Une quinzaine de tendeurs poursuivis devant le tribunal à Verviers

Du matériel servant à la capture des oiseaux a été retrouvé chez eux.
Du matériel servant à la capture des oiseaux a été retrouvé chez eux. - Prétexte B.T.

Le tribunal correctionnel de Verviers a entamé lundi l’examen d’un important dossier de capture et de détention d’oiseaux sauvages, dossier impliquant une quinzaine de prévenus qui doivent également répondre de faux et usage de faux ainsi que de diverses infractions techniques (bagues non-conformes, détention sans autorisation d’élevage et/ou de carnet d’identification), mais également de détention de filets japonais.

En 2014, un Disonais de 58 ans et une de ses connaissances, qui a fait l’objet d’un non-lieu, sont contrôlés à Bullange par l’Unité Anti-braconnage (UAB), laquelle découvre dans le véhicule du quinquagénaire quelques oiseaux en cage qui seront saisis.

Suite à ce contrôle, un PV sera dressé et des devoirs d’enquête supplémentaires, dont de la téléphonie, sollicités. Le dossier sera finalement mis à l’instruction et une série de perquisitions seront menées en région verviétoise et dans le Hainaut en 2016. 22 personnes seront inculpées et cinq ans après le début de l’enquête, 14 doivent répondre de capture illégale d’oiseaux sauvages ainsi que de leur détention. On leur reproche aussi d’avoir falsifié le baguage de leurs oiseaux ainsi que d’avoir élevé ceux-ci sans autorisation ou sans carnet d’identification.

« On n’est pas des criminels, on ne les tue pas »

Devant le tribunal, la plupart nient les faits les plus importants qui leur sont reprochés, expliquant n’avoir jamais falsifié les bagues ni avoir pris part à quelque trafic d’oiseaux finalement, car selon certains éléments révélés par la téléphonie ou par des documents découverts en perquisition, on comprend qu’il y a des achats ou des dons d’oiseaux capturés.

« On est avant tout des passionnés. On n’est pas des criminels, on ne les tue pas », explique cet habitant de Mettet, considéré comme un des éléments centraux du dossier, chez qui quelque 920 oiseaux ont été retrouvés. « Je faisais de l’élevage. Il y a des achats dans des bourses, il y a eu des échanges, certains oiseaux n’étaient pas bagués », admet-il reconnaissant aussi qu’il savait que certains avaient été capturés illégalement.

L’instruction d’audience fera apparaître certaines subtilités techniques permettant de détenir certaines espèces sans bague d’identification. « J’étais en ordre et cela n’a pas empêché l’UAB de saisir mes 138 oiseaux.

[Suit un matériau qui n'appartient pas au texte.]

One subsystem of AGORA2 Paeniclostridium sordellii W2946, a genome-scale metabolic model of Paeniclostridium sordellii W2946, version 2.01: 5 reactions and 5 genes.
Reactions are grouped by the subsystem they have in other AGORA2 strains.

reaction | equation | compartment | EC | gene rule | PMID
D-Fructose 1-Phosphate D-Glyceraldehyde-3-Phosphate-Lyase | D-Fructose 1-phosphate ⇌ Dihydroxyacetone phosphate + D-Glyceraldehyde | cytoplasm | 4.1.2.13 | Paeniclostridium_sordellii_W2946__.RAST.CDS.2976 | -
L-fucose isomerase | L-fucose ⇌ L-fuculose | cytoplasm | 5.3.1.25 | Paeniclostridium_sordellii_W2946__.RAST.CDS.1012 | -
L-fuculokinase | ATP + L-fuculose → ADP + L-Fuculose 1-phosphate + H+ | cytoplasm | 2.7.1.51 | Paeniclostridium_sordellii_W2946__.RAST.CDS.1011 | -
Alpha-galactosidase (EC 3.2.1.22) | H2O + mannotriose (beta-1,4) ⇌ D-Galactose + Melibiose | cytoplasm | 3.2.1.22 | Paeniclostridium_sordellii_W2946__.RAST.CDS.1722 | -
Phosphomannomutase | D-Mannose 1-phosphate ⇌ D-Mannose 6-phosphate | cytoplasm | 5.4.2.8 | Paeniclostridium_sordellii_W2946__.RAST.CDS.2378 | -

Genes: Paeniclostridium_sordellii_W2946__.RAST.CDS.2976, Paeniclostridium_sordellii_W2946__.RAST.CDS.1012, Paeniclostridium_sordellii_W2946__.RAST.CDS.1011, Paeniclostridium_sordellii_W2946__.RAST.CDS.1722, Paeniclostridium_sordellii_W2946__.RAST.CDS.2378

Subsystem: Fructose and mannose metabolism
# Rpl26
Organism: Rattus norvegicus (translated from human by orthology)
Identifier: G3V6I9

Regulation collected from pathway and interaction resources:
1. A0A0G2JSI8 regulates transcription of Rpl26 [HTRIdb; PMID 20610535]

Aujourd’hui, je fais dans les oiseaux de mutation pour éviter tout problème », explique cet éleveur malmédien.

Des méthodes de cette unité clairement dénoncées par la plupart des prévenus, certains n’hésitant pas à parler de vengeance et de méconnaissance. « On est avant tout amoureux des oiseaux, c’est comme une drogue », témoigne le Disonais contrôlé en 2014 et recontrôlé en 2017. « J’essayais d’en recapturer. Je suis dans ce milieu où tout le monde se connaît depuis que j’ai 4 ans. »

Pour preuve, le spécialiste verviétois de la tenderie, âgé aujourd’hui de 89 ans, est à nouveau poursuivi pour avoir joué les entremetteurs entre une connaissance et le prévenu originaire de Mettet. « Suite à mes nombreux problèmes, je n’ai plus d’oiseaux chez moi », a-t-il juré.

Les parties civiles et le Parquet s’exprimeront le 16 décembre prochain.